Publié le 1 Oct 2013 - 12:00
GESTION DE L’EAU

 L'Etat, vache laitière pour les fermiers

 

 

Alors que les tarifs de l'eau en zone urbaine sont jugés encore trop élevés, le Trésor public participe à l'engraissement des opérateurs du secteur grâce à des prix unitaires au mètre cube artificiellement relevés à partir de 2006. Une sorte de subvention qui ne dit pas son nom ?

 

De manière plus ou moins scientifique, une certaine vérité avait fini de s'imposer dans le secteur de l'eau au Sénégal. Elle stipulait que dans ce domaine vital pour notre pays – les événements actuels qui durent depuis presque trois semaines en attestent – l'atteinte d'un équilibre financier était devenue indispensable. Ce qui explique que, entre 1999 et 2003, les prix du liquide dit précieux ont augmenté en moyenne de 3% par an. Cela veut dire que pendant quatre ans, ce sont les consommateurs qui ont renfloué le secteur pour arriver à la résorption du gap financier accumulé par le secteur.
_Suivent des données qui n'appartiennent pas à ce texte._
Genes (396): A2M, ABCA8, ACKR2, ACSL5, ADAMTS15, ADAMTS5, ADGRL4, ADH1B, ADORA1, AFF2, AKAP19, ANGPTL4, ANKRD37, ANXA3, AOX1, APOBEC3B, APOLD1, AQP1, ARC, ARHGAP22, ARHGEF37, ARRDC4, ATF3, ATF5, ATP8A1, B3GNT5, B4GALT6, BAALC, BACH2, BCAM, BCL2, BDKRB1, BHMT2, BMAL2, BMPER, BTG2, C10orf105, C1QTNF7, C1orf167, C3, C8orf34, CACNA1H, CACNA2D3, CADM1, CADM4, CADPS, CAVIN2, CAVIN4, CD40, CDCA7, CDCP1, CDH1, CDH3, CDK15, CELSR1, CES1, CFAP251, CFD, CHRDL1, CHST6, CLCA2, CLIC5, CNTN3, CNTNAP2, COBLL1, COL10A1, COL11A1, COL13A1, COL15A1, COL21A1, COL4A4, COL4A5, COLEC12, COXFA4L2, CPE, CPM, CRISPLD1, CRISPLD2, CRYAB, CTHRC1, CYP11A1, CYP4X1, CYRIA, CYYR1, DAPK2, DCHS1, DEPTOR, DIO2, DLGAP5, DLX3, DLX5, DLX6, DNAJC6, DOCK3, DPP4, DPYSL4, DUOX1, DYNC1I1, E2F8, ECHDC3, EDN1, EDNRA, EFHD1, EFNA5, EGR3, ELFN1, ENPP1, EPGN, EPHA4, EPHB6, ERG, EVI2A, EXPH5, EYA2, F10, F2RL2, F3, FAM167A, FAM89A, FBN2, FGD5, FGL2, FHAD1, FHIP1A, FLT1, FOSB, FRAS1, FRMD4B, FRRS1L, FRY, GALNT3, GALNT6, GAS1, GAS6, GATA2, GDF5, GDF6, GDNF, GGT5, GNA14, GPAT2, GPC3, GPR158, GPR39, GPR68, GPR85, GPRC5A, GPRC5C, GSAP, GTSE1, H2AC6, H4C8, HACD4, HAPLN1, HAPLN3, HAS2, HCN1, HES4, HEY1, HEYL, HMMR, HOXB2, HS3ST3A1, HSD11B1, HSPA2, ID4, IFI27, IFITM1, IGF2, IGFBP7, IL15, IL17RD, IL20RB, IL27RA, IL7R, INMT, IRF6, IRX5, ITGA10, ITGB2, ITGB4, JAKMIP3, KCNJ2, KCNMA1, KCNS3, KIAA1671, KIF14, KIF20B, KLHDC7B, KLHL13, KRT18, KRT19, KRT7, KRTAP2-3, LAMA1, LAMA3, LAMA5, LBH, LDHD, LEPR, LGALS3BP, LGR4, LIMCH1, LONRF2, LPXN, LRRC15, LRRC17, LRRN1, LYPD1, MAB21L3, MAFB, MAMDC2, MCAM, MET, MFAP3L, MFGE8, MGP, MGST1, MME, MMP16, MMP17, MND1, MOXD1, MX1, MYEOV, MYH15, MYPN, NALF1, NCAM1, NCKAP5, NDNF, NEK2, NETO2, NID2, NLGN1, NOG, NOTCH3, NPAS1, NPR1, NR2F1, NRIP3, NRK, NRP2, NUF2, ODAD2, OSBP2, OSR2, OXTR, PADI2, PAIP2B, PALMD, PAPLN, PAPPA, PAX9, PDE10A, PDE1A, PDGFC, PDPN, PDZD2, PENK, PFKFB3, PITX1, PLA1A, PLCD4, PLEKHA6, PLPP3, PLXNB3, POU2F2, PPP1R12B, PRDM1, PRDM6, PRELP, PRKAA2, PSG1, PTGER3, PTGES, PTHLH, PTN, PTPN3, PTPRD, PTPRN, PTPRQ, PYGM, QPCT, RAB27B, RAB3A, RAC2, RARRES2, RASD1, RASGRF2, RASGRP3, RASL11A, RDH10, RETREG1, RFLNA, RFX8, RGCC, RGS17, RGS5, RHBDF2, RIMS1, RNF125, ROBO2, ROR2, RRAD, RTN1, RUBCNL, RUNX3, S1PR1, SBSPON, SCD, SCN9A, SELENBP1, SEMA3B, SEMA6D, SFRP1, SGCA, SGIP1, SH2D5, SHC3, SHROOM2, SHROOM3, SIGLEC15, SIX2, SKA3, SLC14A1, SLC16A14, SLC16A9, SLC1A2, SLC1A3, SLC1A7, SLC22A3, SLC40A1, SLC6A6, SLITRK1, SLPI, SNAI1, SOD3, SORBS1, SOX6, SPINT2, SPRY1, SPTBN5, ST6GALNAC3, ST8SIA1, STARD8, STAT4, STC2, STK26, STRIP2, STX1B, SULF2, SUSD2, SVIL, SYNPO2, SYT7, TBC1D4, TBX15, TEC, TENM3, TGM1, THEMIS2, TIAM1, TINAGL1, TLR4, TM4SF20, TMEM132A, TMEM132B, TMEM150C, TMEM59L, TMTC1, TNFRSF11B, TNFSF9, TNIK, TNNC1, TNS3, TOX2, TP63, TRABD2A, TRHDE, TRMT9B, TROAP, TRPC6, TSPAN12, TSPAN2, TTLL7, USP44, VIT, VSNL1, VTN, WNT16, WNT5B, XKR6, ZBTB46, ZC3H12A, ZNF385D
Column: Table_4.XLSX-ALL_Diff_exp_genes-Unnamed_1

Ces éléments d'informations, même s'ils sont disponibles ailleurs, ont été compilés dans le document intitulé «Gouvernance dans la fourniture des services d'eau potable au Sénégal : cartographie des déficits de transparence et d'intégrité», une production du Forum civil du Sénégal et de Transparency international.

Cependant, un fait se révèle à travers ledit document qui prend une dimension importante au regard des prestations attendues des «maîtres» du secteur de l'eau dans notre pays. C'est la «subvention» par laquelle l'Autorité affermante, c'est-à-dire l'Etat (SONES) concourt à satisfaire l'appétit du fermier, en l'occurrence la Sénégalaise des eaux (SDE).

Le procédé est simple, il repose sur une surfacturation de la consommation d'eau par l'administration d'Etat, et il est en vigueur (sauf changement intervenu) depuis sept ans. «Ainsi, à partir de 2006, le tarif de l'administration a connu d'abord une augmentation de près de 62% au 1er septembre 2008 (…) puis une autre de 56% (…) au début de l'année 2009, un an seulement», indique le document du Forum civil. Dans le premier cas, le prix du mètre cube d'eau est passé de 788 francs Cfa à 1277 francs Cfa ; ensuite, ce tarif a bondi à 1996 francs Cfa.

A la calculette, cette générosité jugée inexplicable de l'Etat en faveur d'un commerçant qui gagne par ailleurs beaucoup d'argent, est plus que salée pour le Trésor public. Elle a été chiffrée à la somme d'environ 5,7 milliards de francs Cfa pour l'année 2009, soit «près de 19% du chiffre d'affaires du secteur», lit-on dans le document cité plus haut.

«Cette situation constitue un des risques majeurs du secteur car l'Etat supporte à lui seul une charge financière trop importante estimée à près de 7 milliards de francs Cfa par an.» Si l'on considère que la facture de l'Etat avoisine 10% «de l'ensemble des volumes d'eau distribués par la SDE», on aboutit à la conclusion que «l'équilibre financier du secteur dépend en bonne partie de cette facture de l'administration», note l'étude en question. De manière officieuse, on explique cette situation : «une des hypothèses avancées pour expliquer cet état de fait est l'augmentation du prix de l'énergie qui contribue à faire croître le coût de production de l'eau». Et pour y remédier, «l'Etat a mis en place au niveau du ministère des Finances une cellule de rationalisation des consommations de l'administration chargée de proposer des solutions qui prennent en compte la vérité des prix».

Globalement, il semble donc que «l'équilibre financier du secteur» soit en jeu, et «il peut s'écrouler à tout moment» car «l'Etat supporte tout seul le coût de l'exploitation du système en acceptant de (payer) le déficit lié surtout à la flambée des prix des produits pétroliers», explique-t-on.